NEW YORK (Reuters) – Financial markets are preparing for what could be a momentous week, with a Federal Reserve meeting, US employment data and earnings from technology heavyweight Apple likely setting the tone for stocks and bonds. The rest of the year.
October lived up to its reputation for volatility, as rising Treasury yields and geopolitical uncertainty weighed on stocks. The S&P 500 fell 3.5% during the month, adding to losses that left it more than 10% below its high in late July.
Whether the ride remains difficult for the rest of 2023 may depend largely on the bond market. The Fed’s “go longer” stance on interest rates and growing financial concerns in the US pushed the benchmark 10-year Treasury yield – which moves inversely with prices – to 5% earlier this month, the highest level in a year. 2007. Rising Treasury yields are seen as a headwind for stocks, in part because they compete with stocks for buyers.
Investors are concerned that yields could rise further if the Fed reinforces its hawkish message at the central bank’s monetary policy meeting on November 1. Strong US employment data next Friday could also be a catalyst for higher yields if it strengthens the case for keeping interest rates high to cool the economy and prevent inflation from rebounding.
“Stocks will start to recover when the market believes bond yields have peaked,” said Sam Stovall, chief investment strategist at CFRA Research.

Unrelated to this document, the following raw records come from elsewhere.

## Genes
  LMLG_2882: phosphoenolpyruvate-protein phosphotransferase [K08483; EC 2.7.3.9]
  LMLG_2881: phosphocarrier protein HPr [K02784]
  LMLG_2793: conserved hypothetical protein [K02777; EC 2.7.1.-]
  LMLG_0147: PTS system, beta-glucoside-specific IIABC subunit [K02757; EC 2.7.1.-]
  LMLG_0238: beta-glucoside-specific phosphotransferase enzyme II ABC component [K02757; EC 2.7.1.-]
  LMLG_0252: PTS system, beta-glucoside-specific IIABC subunit [K02757; EC 2.7.1.-]
  LMLG_1573: PTS system, D-allose-specific IIABC subunit [K02757; EC 2.7.1.-]
  LMLG_2354: PTS system, beta-glucoside-specific IIABC subunit [K02757; EC 2.7.1.-]
  LMLG_0997: PTS system, trehalose-specific IIBC component [K02819; EC 2.7.1.201]
  LMLG_0228: PTS system, mannitol-specific IIA subunit [K02798; EC 2.7.1.197]
  LMLG_0226: PTS system, mannitol-specific IIBC subunit [K02800; EC 2.7.1.197]
  LMLG_0245: PTS system, beta-glucoside-specific, IIA subunit [K02759; EC 2.7.1.196, 2.7.1.205]
  LMLG_0259: lichenan-specific phosphotransferase enzyme iia component [K02759; EC 2.7.1.196, 2.7.1.205]
  LMLG_0747: PTS system, beta-glucoside-specific, IIA subunit [K02759; EC 2.7.1.196, 2.7.1.205]
  LMLG_0921: PTS system, beta-glucoside-specific, IIA subunit [K02759; EC 2.7.1.196, 2.7.1.205]
  LMLG_1308: PTS system, beta-glucoside-specific IIA subunit [K02759; EC 2.7.1.196, 2.7.1.205]
  LMLG_1361: lactose-specific phosphotransferase enzyme iia component [K02759; EC 2.7.1.196, 2.7.1.205]
  LMLG_1405: PTS system, cellobiose-specific IIA subunit [K02759; EC 2.7.1.196, 2.7.1.205]
  LMLG_1521: PTS system, beta-glucoside-specific IIA subunit [K02759; EC 2.7.1.196, 2.7.1.205]
  LMLG_0243: lichenan-specific phosphotransferase enzyme iib component [K02760; EC 2.7.1.196, 2.7.1.205]
  LMLG_0262: PTS system, cellobiose-specific IIB subunit [K02760; EC 2.7.1.196, 2.7.1.205]
  LMLG_0749: cellobiose-specific PTS system component IIB [K02760; EC 2.7.1.196, 2.7.1.205]
  LMLG_1306: lichenan-specific phosphotransferase enzyme iib component [K02760; EC 2.7.1.196, 2.7.1.205]
  LMLG_1362: PTS system, beta-glucoside-specific, IIB subunit [K02760; EC 2.7.1.196, 2.7.1.205]
  LMLG_1403: PTS system, cellobiose-specific IIB subunit [K02760; EC 2.7.1.196, 2.7.1.205]
  LMLG_1520: lichenan-specific phosphotransferase enzyme iib component [K02760; EC 2.7.1.196, 2.7.1.205]
  LMLG_2578: PTS system, IIB subunit [K02760; EC 2.7.1.196, 2.7.1.205]
  LMLG_2615: lichenan-specific phosphotransferase enzyme iib component [K02760; EC 2.7.1.196, 2.7.1.205]
  LMLG_2658: PTS system, lactose/cellobiose specific IIB subunit [K02760; EC 2.7.1.196, 2.7.1.205]
  LMLG_0133: PTS system, cellobiose-specific IIC subunit [K02761]
  LMLG_0242: PTS system, beta-glucoside-specific, IIC subunit [K02761]
  LMLG_0261: PTS system, cellobiose-specific IIC subunit [K02761]
  LMLG_0750: PTS system, cellobiose-specific IIC subunit [K02761]
  LMLG_1307: PTS system, cellobiose-specific IIC subunit [K02761]
  LMLG_1333: PTS system, cellobiose-specific IIC subunit [K02761]
  LMLG_1363: PTS system, beta-glucoside-specific, IIC subunit [K02761]
  LMLG_1390: PTS system, cellobiose-specific IIC component [K02761]
  LMLG_1404: PTS system, cellobiose-specific IIC subunit [K02761]
  LMLG_2616: PTS system, cellobiose-specific IIC subunit [K02761]
  LMLG_0153: PTS system, IIA subunit [K02793; EC 2.7.1.191]
  LMLG_0434: PTS system, mannose-specific IIA subunit [K02793; EC 2.7.1.191]
  LMLG_1621: PTS system mannose/fructose/sorbose family IIA subunit [K02793; EC 2.7.1.191]
  LMLG_0066: PTS system, mannose-specific IIB subunit [K02794; EC 2.7.1.191]
  LMLG_0065: PTS system, mannose/fructose/sorbose specific, IIC subunit [K02795]
  LMLG_0151: conserved hypothetical protein [K02795]
  LMLG_1618: PTS system mannose/fructose/sorbose family IIC subunit [K02795]
  LMLG_0064: PTS system mannose/fructose/sorbose family IID subunit [K02796]
  LMLG_0150: conserved hypothetical protein [K02796]
  LMLG_1617: PTS system mannose/fructose/sorbose family IID subunit [K02796]
  LMLG_0429: PTS system mannose/fructose/sorbose family IIB subunit [K19507; EC 2.7.1.-]
  LMLG_0430: PTS system, mannose-specific IIC subunit [K19508]
  LMLG_0431: PTS system mannose/fructose/sorbose specific IID subunit [K19509]
  LMLG_0505: PTS system, glucitol/sorbitol-specific IIA subunit [K02781; EC 2.7.1.198]
  LMLG_0506: PTS system, glucitol/sorbitol-specific IIB subunit [K02782; EC 2.7.1.198]
  LMLG_0507: PTS system, glucitol/sorbitol-specific IIC subunit [K02783]
  LMLG_0329: PTS system galactitol-specific enzyme IIA subunit [K02773; EC 2.7.1.200]
  LMLG_1289: galactitol-specific PTS enzyme IIA component [K02773; EC 2.7.1.200]
  LMLG_2445: PTS system, galactitol-specific IIA subunit [K02773; EC 2.7.1.200]
  LMLG_0330: PTS system galactitol-specific enzyme IIB subunit [K02774; EC 2.7.1.200]
  LMLG_1288: conserved hypothetical protein [K02774; EC 2.7.1.200]
  LMLG_2441: conserved hypothetical protein [K02774; EC 2.7.1.200]
  LMLG_0331: conserved hypothetical protein [K02775]
  LMLG_1287: PTS system, galactitol-specific IIC subunit [K02775]
  LMLG_2440: conserved hypothetical protein [K02775]
  LMLG_0458: sugar-transporter [K02821; EC 2.7.1.194]
  LMLG_1271: PTS system IIA 2 domain-containing protein [K02821; EC 2.7.1.194]
  LMLG_0459: pentitol PTS system enzyme II B component [K02822; EC 2.7.1.194]
  LMLG_1270: PTS system, lactose/cellobiose specific IIB subunit [K02822; EC 2.7.1.194]
  LMLG_0460: ascorbate-specific PTS system enzyme IIC [K03475]
  LMLG_1269: ascorbate-specific PTS system enzyme IIC [K03475]
  LMLG_0292: PTS system, fructose-specific IIABC subunit [K02770; EC 2.7.1.202]
  LMLG_0934: PTS system, fructose-specific IIABC subunit [K02770; EC 2.7.1.202]
  LMLG_1996: PTS system, fructose-specific, IIC subunit [K02770; EC 2.7.1.202]
  LMLG_2026: PTS system, fructose-specific, IIC component [K02770; EC 2.7.1.202]
  LMLG_2216: PTS system, Fructose specific IIC subunit [K02770; EC 2.7.1.202]
  LMLG_2631: PTS system, Fructose specific IIB subunit [K02770; EC 2.7.1.202]
  LMLG_1997: PTS system, fructose-specific, IIB subunit [K02769; EC 2.7.1.202]
  LMLG_2215: PTS system, Fructose specific IIB subunit [K02769; EC 2.7.1.202]
  LMLG_0596: PTS system, fructose-specific, IIA subunit [K02768; EC 2.7.1.202]
  LMLG_1998: PTS system, fructose-specific, IIA subunit [K02768; EC 2.7.1.202]
  LMLG_2028: PTS system, fructose-specific, IIA component [K02768; EC 2.7.1.202]
  LMLG_2214: PTS system, Fructose specific IIA subunit [K02768; EC 2.7.1.202]
  LMLG_2632: PTS system, Fructose specific IIA subunit [K02768; EC 2.7.1.202]
  LMLG_0332: 1-phosphofructokinase [K00882; EC 2.7.1.56]
  LMLG_0935: 1-phosphofructokinase [K00882; EC 2.7.1.56]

Overall, futures markets are pricing in a near certainty that the Fed will not raise interest rates in November, and there is about an 80% chance the central bank will keep interest rates steady in December, according to CME’s FedWatch tool. However, policymakers expected that they would keep the key interest rate at current levels through most of 2024, a longer period than markets had previously expected.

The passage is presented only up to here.